╭─ Dataset records

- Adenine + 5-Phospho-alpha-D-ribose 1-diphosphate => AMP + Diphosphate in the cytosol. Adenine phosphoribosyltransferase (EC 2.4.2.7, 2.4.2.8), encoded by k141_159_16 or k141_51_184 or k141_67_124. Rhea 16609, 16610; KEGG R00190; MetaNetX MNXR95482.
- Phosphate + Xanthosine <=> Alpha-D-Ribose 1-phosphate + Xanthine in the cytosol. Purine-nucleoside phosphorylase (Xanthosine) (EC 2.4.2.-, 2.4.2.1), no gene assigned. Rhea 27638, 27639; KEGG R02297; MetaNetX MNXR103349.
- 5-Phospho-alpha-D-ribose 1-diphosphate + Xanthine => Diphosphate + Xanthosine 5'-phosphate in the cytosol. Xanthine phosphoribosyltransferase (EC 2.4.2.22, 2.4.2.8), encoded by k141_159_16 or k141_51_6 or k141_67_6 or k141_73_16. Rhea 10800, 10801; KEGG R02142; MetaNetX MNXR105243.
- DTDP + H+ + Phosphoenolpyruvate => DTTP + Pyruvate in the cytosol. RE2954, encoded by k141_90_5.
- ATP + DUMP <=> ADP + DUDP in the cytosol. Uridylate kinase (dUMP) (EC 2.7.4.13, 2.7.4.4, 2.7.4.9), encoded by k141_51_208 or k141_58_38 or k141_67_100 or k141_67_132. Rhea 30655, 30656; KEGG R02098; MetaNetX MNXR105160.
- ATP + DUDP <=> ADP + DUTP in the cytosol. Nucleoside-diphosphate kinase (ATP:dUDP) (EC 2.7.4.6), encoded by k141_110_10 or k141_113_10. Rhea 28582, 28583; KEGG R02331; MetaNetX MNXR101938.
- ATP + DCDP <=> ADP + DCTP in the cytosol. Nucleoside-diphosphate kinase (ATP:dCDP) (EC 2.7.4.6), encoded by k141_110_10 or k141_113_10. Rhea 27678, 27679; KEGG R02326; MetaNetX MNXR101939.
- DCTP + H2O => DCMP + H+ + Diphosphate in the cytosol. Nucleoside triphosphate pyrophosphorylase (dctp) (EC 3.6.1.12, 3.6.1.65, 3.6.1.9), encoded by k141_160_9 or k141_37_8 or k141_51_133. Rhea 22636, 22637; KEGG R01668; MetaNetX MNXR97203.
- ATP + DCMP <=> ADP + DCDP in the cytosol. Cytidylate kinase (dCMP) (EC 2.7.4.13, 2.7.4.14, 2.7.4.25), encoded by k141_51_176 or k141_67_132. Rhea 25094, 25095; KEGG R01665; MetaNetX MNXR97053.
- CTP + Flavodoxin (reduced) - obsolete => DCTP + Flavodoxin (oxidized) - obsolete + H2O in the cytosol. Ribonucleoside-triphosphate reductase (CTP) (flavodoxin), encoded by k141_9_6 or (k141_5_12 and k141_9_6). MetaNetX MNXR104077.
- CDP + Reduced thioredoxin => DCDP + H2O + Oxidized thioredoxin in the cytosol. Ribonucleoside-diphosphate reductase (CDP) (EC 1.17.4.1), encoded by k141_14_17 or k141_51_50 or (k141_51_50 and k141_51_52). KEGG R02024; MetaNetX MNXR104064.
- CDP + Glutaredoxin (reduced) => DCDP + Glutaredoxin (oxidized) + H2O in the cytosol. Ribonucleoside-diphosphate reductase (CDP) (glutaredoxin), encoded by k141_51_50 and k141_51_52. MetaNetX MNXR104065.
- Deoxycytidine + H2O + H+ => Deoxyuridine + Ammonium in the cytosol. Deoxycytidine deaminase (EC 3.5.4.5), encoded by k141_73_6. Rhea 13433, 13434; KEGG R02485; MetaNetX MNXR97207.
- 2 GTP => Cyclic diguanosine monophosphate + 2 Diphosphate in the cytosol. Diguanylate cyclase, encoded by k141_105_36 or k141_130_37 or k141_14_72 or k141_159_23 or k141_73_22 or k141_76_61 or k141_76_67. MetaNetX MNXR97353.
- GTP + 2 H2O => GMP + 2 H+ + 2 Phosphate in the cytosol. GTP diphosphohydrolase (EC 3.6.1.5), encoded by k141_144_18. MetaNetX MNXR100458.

╰─

- Assigned task
Show every line above in which the word "Xanthosine" appears.

- Exercise answer
- Phosphate + Xanthosine <=> Alpha-D-Ribose 1-phosphate + Xanthine in the cytosol. Purine-nucleoside phosphorylase (Xanthosine) (EC 2.4.2.-, 2.4.2.1), no gene assigned. Rhea 27638, 27639; KEGG R02297; MetaNetX MNXR103349.
- 5-Phospho-alpha-D-ribose 1-diphosphate + Xanthine => Diphosphate + Xanthosine 5'-phosphate in the cytosol. Xanthine phosphoribosyltransferase (EC 2.4.2.22, 2.4.2.8), encoded by k141_159_16 or k141_51_6 or k141_67_6 or k141_73_16. Rhea 10800, 10801; KEGG R02142; MetaNetX MNXR105243.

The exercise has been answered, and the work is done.